Records from a data source:
sn-Glycerol 3-phosphate <=> 1-Acyl-sn-glycerol 3-phosphate. Acyl phosphate + sn-Glycerol 3-phosphate <=> 1-Acyl-sn-glycerol 3-phosphate + Orthophosphate (R12241, EC 2.3.1.275). Catalysed by acyl phosphate:glycerol-3-phosphate acyltransferase: LOCK908_1476.
D-Ribulose 5-phosphate <=> D-Xylulose 5-phosphate (R01529, EC 5.1.3.1). Catalysed by ribulose-phosphate 3-epimerase: LOCK908_1702.
D-Fructose 6-phosphate <=> D-Fructose 1,6-bisphosphate. ATP + D-Fructose 6-phosphate <=> ADP + D-Fructose 1,6-bisphosphate (R00756, EC 2.7.1.11). Catalysed by 6-phosphofructokinase 1: LOCK908_1426.
D-Fructose 1,6-bisphosphate <=> Glycerone phosphate + D-Glyceraldehyde 3-phosphate (R01068, EC 4.1.2.13). Catalysed by fructose-bisphosphate aldolase, class II: LOCK908_0188, LOCK908_0396, LOCK908_0410, LOCK908_0419, LOCK908_0455, LOCK908_0526.
D-Glyceraldehyde 3-phosphate <=> Glycerone phosphate (R01015, EC 5.3.1.1). Catalysed by triosephosphate isomerase (TIM): LOCK908_1010.
D-Glyceraldehyde 3-phosphate <=> 3-Phospho-D-glyceroyl phosphate. D-Glyceraldehyde 3-phosphate + Orthophosphate + NAD+ <=> 3-Phospho-D-glyceroyl phosphate + NADH + H+ (R01061, EC 1.2.1.12). Catalysed by glyceraldehyde 3-phosphate dehydrogenase (phosphorylating): LOCK908_1008.
D-Ribose 5-phosphate <=> 5-Phospho-alpha-D-ribose 1-diphosphate. ATP + D-Ribose 5-phosphate <=> AMP + 5-Phospho-alpha-D-ribose 1-diphosphate (R01049, EC 2.7.6.1). Catalysed by ribose-phosphate pyrophosphokinase: LOCK908_2643, LOCK908_2959.
D-Ribose 5-phosphate <=> D-Ribulose 5-phosphate (R01056, EC 5.3.1.6). Catalysed by ribose 5-phosphate isomerase A: LOCK908_2775.
D-Fructose 6-phosphate <=> D-Fructose 1,6-bisphosphate. D-Fructose 1,6-bisphosphate + H2O <=> D-Fructose 6-phosphate + Orthophosphate (R00762, EC 3.1.3.11). Catalysed by fructose-1,6-bisphosphatase III: LOCK908_2098.
L-2-Aminoadipate <=> 2-Oxoadipate. L-2-Aminoadipate + 2-Oxoglutarate <=> 2-Oxoadipate + L-Glutamate (R01939, EC 2.6.1.39). Catalysed by 2-aminoadipate transaminase: LOCK908_2721.
2-Oxoadipate <=> Glutaryl-CoA. 2-Oxoadipate + CoA + NAD+ <=> Glutaryl-CoA + CO2 + NADH + H+ (R01933, EC 1.2.1.-). Catalysed by dihydrolipoyl dehydrogenase: LOCK908_1374.
Indole <=> L-Tryptophan. L-Serine + Indole <=> L-Tryptophan + H2O (R00674, EC 4.2.1.20). Catalysed by tryptophan synthase alpha chain: LOCK908_0090; tryptophan synthase beta chain: LOCK908_0091.
2,3,4,5-Tetrahydrodipicolinate <=> N-Acetyl-L-2-amino-6-oxopimelate. 2,3,4,5-Tetrahydrodipicolinate + Acetyl-CoA + H2O <=> N-Acetyl-L-2-amino-6-oxopimelate + CoA (R04364, EC 2.3.1.89). Catalysed by tetrahydrodipicolinate N-acetyltransferase: LOCK908_0108.
(S)-Malate <=> Fumarate. (S)-Malate <=> Fumarate + H2O (R01082, EC 4.2.1.2). Catalysed by fumarate hydratase, class II: LOCK908_2473.
D-Glucose 1-phosphate <=> alpha-D-Glucose 6-phosphate (R00959, EC 5.4.2.2). Catalysed by phosphoglucomutase: LOCK908_0986.
alpha-D-Glucose 6-phosphate <=> beta-D-Glucose 6-phosphate (R02739, EC 5.3.1.9). Catalysed by glucose-6-phosphate isomerase: LOCK908_1188.
beta-D-Glucose 6-phosphate <=> D-Glucono-1,5-lactone 6-phosphate. beta-D-Glucose 6-phosphate + NADP+ <=> D-Glucono-1,5-lactone 6-phosphate + NADPH + H+ (R02736, EC 1.1.1.363, 1.1.1.49). Catalysed by glucose-6-phosphate 1-dehydrogenase: LOCK908_0753.
D-Glucono-1,5-lactone 6-phosphate <=> 6-Phospho-D-gluconate. D-Glucono-1,5-lactone 6-phosphate + H2O <=> 6-Phospho-D-gluconate (R02035, EC 3.1.1.31). Catalysed by 6-phosphogluconolactonase: LOCK908_0936.
6-Phospho-D-gluconate <=> D-Ribulose 5-phosphate. 6-Phospho-D-gluconate + NADP+ <=> D-Ribulose 5-phosphate + CO2 + NADPH + H+ (R01528, EC 1.1.1.44). Catalysed by 6-phosphogluconate dehydrogenase: LOCK908_0274, LOCK908_1764.
28025.291 (emmamglass/ProbioticsAndWomensHealth): Glycine, serine and threonine metabolism
Organism: Bifidobacterium animalis
18 reactions and 18 genes.
The model file names no subsystems; reactions are grouped by the subsystem or pathway that their identifiers have in BiGG, VMH, KEGG or MetaCyc.

1. Rxn0-5234.M.Chlamyexp.L-Allo-Threonine (rxn38981_c), EC 4.1.2.48, 4.1.2.49, 4.1.2.5
   L-Allothreonine <=> Glycine + Acetaldehyde  (cytosol)
   Genes: bla:BLA_1144

2. Threonine Aldolase (rxn35214_c), EC 4.1.2.5
   L-Threonine <=> Glycine + Acetaldehyde  (cytosol)
   Genes: bla:BLA_1144

3. 5,10-Methylenetetrahydrofolate:glycine hydroxymethyltransferase (rxn38130_c), EC 2.1.2.1
   L-Serine + Tetrahydrofolate <=> H2O + Glycine + 5-10-Methylenetetrahydrofolate  (cytosol)
   Genes: min:Minf_1669

4. Homoserine Dehydrogenase (rxn27933_c), EC 1.1.1.3
   NAD + L-Homoserine <=> L-Aspartate4-semialdehyde + NADH + H+  (cytosol)
   Genes: bla:BLA_0616

5. Homoserine Dehydrogenase (rxn27932_c), EC 1.1.1.3
   NADP + L-Homoserine <=> NADPH + H+ + L-Aspartate4-semialdehyde  (cytosol)
   Genes: bla:BLA_0616

6. Aspartate-Semialdehyde Dehydrogenase (rxn33374_c), EC 1.2.1.11
   NADPH + H+ + 4-Phospho-L-aspartate <=> NADP + Phosphate + L-Aspartate4-semialdehyde  (cytosol)
   Genes: bla:BLA_0205 or kci:CKCE_0405

7. Phosphoglycerate Dehydrogenase (rxn31801_c), EC 1.1.1.95
   3-Phosphoglycerate + NAD <=> 3-Phosphonooxypyruvate + NADH + H+  (cytosol)
   Genes: brs:S23_50970 or bbc:BLC1_1171

8. 3Php Transaminase (rxn20630_c), EC 2.6.1.52
   2-Oxoglutarate + phosphoserine <=> L-Glutamate + 3-Phosphonooxypyruvate  (cytosol)
   Genes: bla:BLA_0429

9. Aspartate Kinase (rxn27724_c), EC 2.7.2.4
   ATP + L-Aspartate <=> 4-Phospho-L-aspartate + ADP  (cytosol)
   Genes: blo:BL0493 or bla:BLA_0203

10. L-O-Phosphoserine phosphohydrolase (rxn30983_c), EC 3.1.3.3
   phosphoserine + H2O => Phosphate + L-Serine  (cytosol)
   Genes: blw:W7Y_0639

11. Tryptophan Synthase (rxn33994_c), EC 4.2.1.20
   L-Serine + Indoleglycerol phosphate <=> H2O + L-Tryptophan + Glyceraldehyde3-phosphate  (cytosol)
   Genes: blc:Balac_0788 or bla:BLA_1311

12. L-Serine Ammonia-Lyase (rxn32961_c), EC 4.2.1.13, 4.3.1.17, 4.3.1.19
   L-Serine => NH3 + Pyruvate  (cytosol)
   Genes: banl:BLAC_07900 or blc:Balac_1011

13. L-Serine Hydro-Lyase (Adding Hydrogen Sulfide, L-Cysteine-Forming) (rxn05909_c), EC 4.2.1.22
   L-Serine + H+ + H2S <=> H2O + L-Cysteine  (cytosol)
   Genes: bla:BLA_1096

14. CYSTATHIONINE-BETA-SYNTHASE-RXN (rxn30635_c), EC 4.2.1.22
   L-Serine + Homocysteine <=> H2O + (2R)-2-azaniumyl-4-{[(2R)-2-azaniumyl-2-carboxylatoethyl]sulfanyl}butanoate  (cytosol)
   Genes: bla:BLA_1096

15. CYSTAGLY-RXN (rxn30633_c)
   H2O + (2R)-2-azaniumyl-4-{[(2R)-2-azaniumyl-2-carboxylatoethyl]sulfanyl}butanoate => NH3 + L-Cysteine + 2-Oxobutyrate  (cytosol)

16. L-serine dehydratase (rxn30143_c), EC 4.3.1.19
   L-Threonine => NH3 + 2-Oxobutyrate  (cytosol)
   Genes: banl:BLAC_07900

17. R09800 (rxn16641_c), EC 3.5.4.44
   Ectoine + H2O <=> (2S)-2-acetamido-4-aminobutanoate  (cytosol)
   Genes: nik:F5I99_17985

18. ATP:L-homoserine O-phosphotransferase (rxn38153_c), EC 2.7.1.39
   ATP + L-Homoserine => O-Phospho-L-homoserine + ADP + H+  (cytosol)
   Genes: bla:BLA_0615

Genes: bla:BLA_1144, bla:BLA_0616, blc:Balac_0788, bla:BLA_1311, brs:S23_50970, bbc:BLC1_1171, blo:BL0493, bla:BLA_0203, blw:W7Y_0639, banl:BLAC_07900, blc:Balac_1011, nik:F5I99_17985, bla:BLA_0429, bla:BLA_0205, kci:CKCE_0405, min:Minf_1669, bla:BLA_1096, bla:BLA_0615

§ Instructions to follow:
Copy out, exactly and alone, the lines of the entries above between the ones holding "Genes: bla:BLA_0429" and "ATP + L-Homoserine", inclusive.

§ Solution to the exercise:
   Genes: bla:BLA_0429

9. Aspartate Kinase (rxn27724_c), EC 2.7.2.4
   ATP + L-Aspartate <=> 4-Phospho-L-aspartate + ADP  (cytosol)
   Genes: blo:BL0493 or bla:BLA_0203

10. L-O-Phosphoserine phosphohydrolase (rxn30983_c), EC 3.1.3.3
   phosphoserine + H2O => Phosphate + L-Serine  (cytosol)
   Genes: blw:W7Y_0639

11. Tryptophan Synthase (rxn33994_c), EC 4.2.1.20
   L-Serine + Indoleglycerol phosphate <=> H2O + L-Tryptophan + Glyceraldehyde3-phosphate  (cytosol)
   Genes: blc:Balac_0788 or bla:BLA_1311

12. L-Serine Ammonia-Lyase (rxn32961_c), EC 4.2.1.13, 4.3.1.17, 4.3.1.19
   L-Serine => NH3 + Pyruvate  (cytosol)
   Genes: banl:BLAC_07900 or blc:Balac_1011

13. L-Serine Hydro-Lyase (Adding Hydrogen Sulfide, L-Cysteine-Forming) (rxn05909_c), EC 4.2.1.22
   L-Serine + H+ + H2S <=> H2O + L-Cysteine  (cytosol)
   Genes: bla:BLA_1096

14. CYSTATHIONINE-BETA-SYNTHASE-RXN (rxn30635_c), EC 4.2.1.22
   L-Serine + Homocysteine <=> H2O + (2R)-2-azaniumyl-4-{[(2R)-2-azaniumyl-2-carboxylatoethyl]sulfanyl}butanoate  (cytosol)
   Genes: bla:BLA_1096

15. CYSTAGLY-RXN (rxn30633_c)
   H2O + (2R)-2-azaniumyl-4-{[(2R)-2-azaniumyl-2-carboxylatoethyl]sulfanyl}butanoate => NH3 + L-Cysteine + 2-Oxobutyrate  (cytosol)

16. L-serine dehydratase (rxn30143_c), EC 4.3.1.19
   L-Threonine => NH3 + 2-Oxobutyrate  (cytosol)
   Genes: banl:BLAC_07900

17. R09800 (rxn16641_c), EC 3.5.4.44
   Ectoine + H2O <=> (2S)-2-acetamido-4-aminobutanoate  (cytosol)
   Genes: nik:F5I99_17985

18. ATP:L-homoserine O-phosphotransferase (rxn38153_c), EC 2.7.1.39
   ATP + L-Homoserine => O-Phospho-L-homoserine + ADP + H+  (cytosol)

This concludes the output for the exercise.